Yzer et al[20] reported 6 cases of CSCR in myopic patients whose choroidal thickness was high compared to the expected choroidal thickness for their myopic axial lengths. However, the underlying systemic risk factors were not looked into in these patients.
Basic pathophysiology in CSCR involves choriocapillary hyperpermiability that leads to leakage and secondary dysfunction of the overlying RPE. Myopic eyes frequently show anatomical changes of choroidal and RPE thinning and atrophy. Scleral elongation and deformation of the posterior pole may underlie the decreased ocular pulse and retinal blood flow frequently seen with increasing myopia[7], in contrast to the increased chorio-capillary perfusion (hyperpermeability) seen in CSCR on ICGA. Chorio-retinal thinning in high myopia, also may be protective both by reducing the metabolic demands of the retina and by facilitating diffusion of oxygen through the retina[21].
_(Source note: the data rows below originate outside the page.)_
One subsystem of AGORA2 Enterococcus pallens DSM 15690, a genome-scale metabolic model of Enterococcus pallens DSM 15690, version 2.01: 5 reactions and 10 genes.

reaction | equation | compartment | EC | gene rule | PMID
a-galactosidase (stachyose) | H2O + Stachyose <=> D-Galactose + Raffinose | cytosol | 3.2.1.22 | RV10_RS02340 or RV10_RS14265 or RV10_RS02460 or RV10_RS09985 or RV10_RS23845 | -
Raffinose galactohydrolase | H2O + Raffinose => D-Galactose + Sucrose | cytosol | 3.2.1.22 | RV10_RS14265 or RV10_RS02460 or RV10_RS02340 or RV10_RS23845 or RV10_RS09985 | -
sucrose hydrolyzing enzyme | H2O + Sucrose => D-Fructose + D-glucose | cytosol | 3.2.1.26 | RV10_RS18520 | -
raffinose hydrolyzing enzyme | H2O + Raffinose => D-Fructose + Melibiose | cytosol | 3.2.1.26 | RV10_RS09010 or RV10_RS12220 or RV10_RS16725 or RV10_RS08015 | -
a-galactosidase (melibiose) | H2O + Melibiose => D-Galactose + D-glucose | cytosol | 3.2.1.22 | RV10_RS02340 or RV10_RS02460 or RV10_RS14265 or RV10_RS09985 or RV10_RS23845 | -

Subsystem: Plant polysaccharide degradation
39485.0 (lanl/friendlyNets): Phenylalanine metabolism
Organism: Lachnospira eligens
4 reactions and 14 genes.
The model file names no subsystems; reactions are grouped by the subsystem or pathway that their identifiers have in BiGG, VMH, KEGG or MetaCyc.

1. acetaldehyde:NAD+ oxidoreductase (CoA-acetylating), EC 1.2.1.10
   Acetaldehyde + NAD + CoA ⇌ NADH + Acetyl-CoA + H+  (cytosol)
   Genes: UEA97567.1 or UEA97952.1 or UEA98452.1 or UEA97952.1

2. (S)-3-hydroxyacyl-CoA:NAD+ oxidoreductase, EC 1.1.1.157, 1.1.1.35
   (3S)-3-Hydroxyadipyl-CoA + NAD + 4 H+ ⇌ 3-Oxoadipyl-CoA + NADH  (cytosol)
   Genes: UEA98311.1

3. 4-hydroxy-2-oxopentanoate pyruvate-lyase (acetaldehyde-forming), EC 4.1.3.39
   Pyruvate + Acetaldehyde ⇌ 4-Hydroxy-2-oxovalerate  (cytosol)
   Genes: UEA98077.1

4. L-Phenylalanine:2-oxoglutarate aminotransferase, EC 2.6.1.1, 2.6.1.5, 2.6.1.57
   2-Oxoglutarate + L-Phenylalanine ⇌ L-Glutamate + Phenylpyruvate  (cytosol)
   Genes: UEA97384.1 or UEA97385.1 or UEA96750.1 or UEA96808.1 or UEA96401.1 or UEA97385.1 or UEA98128.1 or UEA96581.1 or UEA96558.1 or UEA97840.1

Genes: UEA97567.1, UEA97952.1, UEA98452.1, UEA98311.1, UEA98077.1, UEA97384.1, UEA97385.1, UEA96750.1, UEA96808.1, UEA96401.1, UEA98128.1, UEA96581.1, UEA96558.1, UEA97840.1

Axial myopia is characterized by retinal arterioles that are longer than those in “normal” or emmetropic eyes. On retinal photographs these myopic vessels have been shown to narrow by 1.3% per diopter of increasing myopia[22]. This is equivalent to a 3.9% narrowing per millimeter increase in axial length, in which a 1-mm axial length increase equates to 3 D of myopia[23]. Hence, myopia results in blood flowing through a longer arteriolar tree in the retina and choroid on its course to the capillary bed. Each millimeter increase in axial myopia over emmetropia (23 mm) would result in a 4.2% increase in vessel length. The normal pressure attenuation for blood flowing from the optic nerve to vessels measuring 30-40 microns in diameter has been calculated to be 15 mm Hg. Hence, for every millimeter increase in axial length, there would be an additional 0.6 mm Hg of blood pressure attenuation from the optic nerve to this retino-choroidal arteriolar capillary level. Just as low blood pressure protects the retina in subjects with diabetes[24], so would the presumed lowering of the hydrostatic pressure in the chorio-capillary bed caused by the elongation of the retino-choroidal arteriolar tree in myopic individuals, protects against CSCR similar to the protection seen in diabetic retinopathy. From this perspective, future therapies may be imagined.
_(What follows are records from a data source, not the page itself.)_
One subsystem of 53436.3 (emmamglass/PATHGENN), a genome-scale metabolic model of Treponema pallidum subsp. endemicum: 3 reactions and 3 genes.
The model file names no subsystems; reactions are grouped by the subsystem or pathway that their identifiers have in BiGG, VMH, KEGG or MetaCyc.

1. Tyrosine Transaminase, EC 2.6.1.1, 2.6.1.5, 2.6.1.57
   L-Tyrosine + 2-Oxoglutarate <-> p-hydroxyphenylpyruvate + L-Glutamate  (cytosol)
   Genes: tpu:TPADAL_0223

2. 5-Enolpyruvoyl-6-Hydroxy-2-Succinylcyclohex-3-Ene-1-Carboxylate Pyruvate-Lyase [(1R,6R)-6-Hydroxy-2-Succinylcyclohexa-2,4-Diene-1-Carboxylate-Forming], EC 4.2.99.20
   2-Succinyl-5-enolpyruvyl-6-hydroxy-3-cyclohexene-1-carboxylate -> SHCHC + Pyruvate  (cytosol)
   Genes: chon:NIES4102_21740

3. Nadh:Menaquinone Oxidoreductase, EC 1.6.5.2
   mql7 + NADH + H+ <-> Menaquinol + NAD  (cytosol)
   Genes: nth:Nther_0880

Genes: tpu:TPADAL_0223, chon:NIES4102_21740, nth:Nther_0880

Subsystem: Ubiquinone and other terpenoid-quinone biosynthesis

Our study has shown that myopia, especially in higher degrees, is a protective factor in CSCR. However, since the disease has multifactorial etio-pathogenesis, myopic patients can still develop CSCR depending on the systemic factors, but to a lesser extent compared to other refractive status of the eye.
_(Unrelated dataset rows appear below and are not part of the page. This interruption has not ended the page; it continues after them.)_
MDAMB_231 (SysBioChalmers/EnzymeConstrained_humanModels), a genome-scale metabolic model of Homo sapiens: subsystems with one or two reactions

Nitrogen metabolism
- CO2 + H2O <=> carbonate in the extracellular. HMR_5407 (EC 4.2.1.1), encoded by CA12 or CA2 or CA9 or NAE1 or CA5B or CA13. PMID 10938543, 11493685, 12713833, 12747791, 14640555, 17259996, 17504134, 17826101, 7011879, 7672338.

Fatty acid desaturation (odd-chain)
- H+ + heptadecanoyl-CoA + NADPH + O2 => (10Z)-heptadecenoyl-CoA + 2 H2O + NADP+ in the cytosol. Stearoyl Coenzyme A 9-Desaturase (EC 1.14.19.1), encoded by SCD or SCD5.
- H+ + heptadecanoyl-CoA + NADPH + O2 => 9-heptadecenoyl-CoA + 2 H2O + NADP+ in the cytosol. Stearoyl Coenzyme A 9-Desaturase (EC 1.14.19.1), encoded by SCD or SCD5.

R group synthesis
- H+ [mitochondria] + NADPH [mitochondria] + palmitoleoyl-CoA [cytosol] => NADP+ [mitochondria] + R Group 1 Coenzyme A [cytosol]. R Group Artificial Flux (C16:1), no gene assigned.

Heme synthesis
- 3 O2 + 2 protoporphyrinogen IX => 6 H2O + 2 protoporphyrin in the mitochondria. Protoporphyrinogen Oxidase, Mitochondrial (EC 1.3.3.4), encoded by PPOX. PMID 8771201.
- Fe2+ + protoporphyrin => 2 H+ + heme in the mitochondria. Ferrochelatase, Mitochondrial (EC 4.99.1.1), encoded by FECH. PMID 7983009.

Heme degradation
- 5 H+ + heme + 3 NADPH + 3 O2 => biliverdin + CO + Fe2+ + 3 H2O + 3 NADP+ in the cytosol. Heme Oxygenase 1 (EC 1.14.99.3), encoded by HMOX1 or HMOX2. PMID 16356137.

Triacylglycerol synthesis
- 1-acylglycerol-3P-LD-TG1 pool + H2O => glycerol + H+ + R Total 2 Position in the cytosol. Lipase (EC 3.1.1.23), encoded by MGLL. PMID 9495531.

Phenylalanine metabolism
- AKG + phenylalanine <=> glutamate + phenylpyruvate in the mitochondria. Phenylalanine Transaminase, Mitochondrial (EC 2.6.1.58), encoded by GOT2.

Vitamin B2 metabolism
- FAD + H2O => AMP + 2 H+ + FMN in the extracellular. FAD Diphosphatase (EC 3.6.1.18, 3.6.1.9), encoded by ENPP1.

CoA synthesis
- ATP + cysteine + D-4-phosphopantothenate => (R)-4-phosphopantothenoyl-cysteine + AMP + H+ + PPi in the cytosol. Phosphopantothenate-Cysteine Ligase (EC 3.1.3.4), encoded by PPCS.

Beta oxidation of odd-chain fatty acids (peroxisomal)
- 10 CoA + 10 H2O + 10 NAD+ + 10 O2 + tricosanoyl-CoA => 10 acetyl-CoA + 10 H+ + 10 H2O2 + 10 NADH + propanoyl-CoA in the peroxisome. HMR 3056, no gene assigned. PMID 16756494.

In conclusion, this study provides evidence to support the clinical impression that myopic eyes are less likely to have CSCR. Since both choriocapillaries and RPE are postulated in pathogenesis of CSCR, chorio-retinal thinning and atrophy seen in myopic eyes are less likely to cause CSCR. These findings contribute to further insights into the pathogenic pathways for CSCR. With the emergence of newer techniques of choroidal imaging and various techniques for choroidal thickness assessment like enhanced depth OCT, this hypothesis that myopia in higher degrees protects against CSCR, could be further proven in larger prospective studies.
Acknowledgments
Conflicts of Interest: Manayath GJ, None; Arora S, None; Parikh H, None; Shah PK, None; Tiwari S, None; Narendran V, None.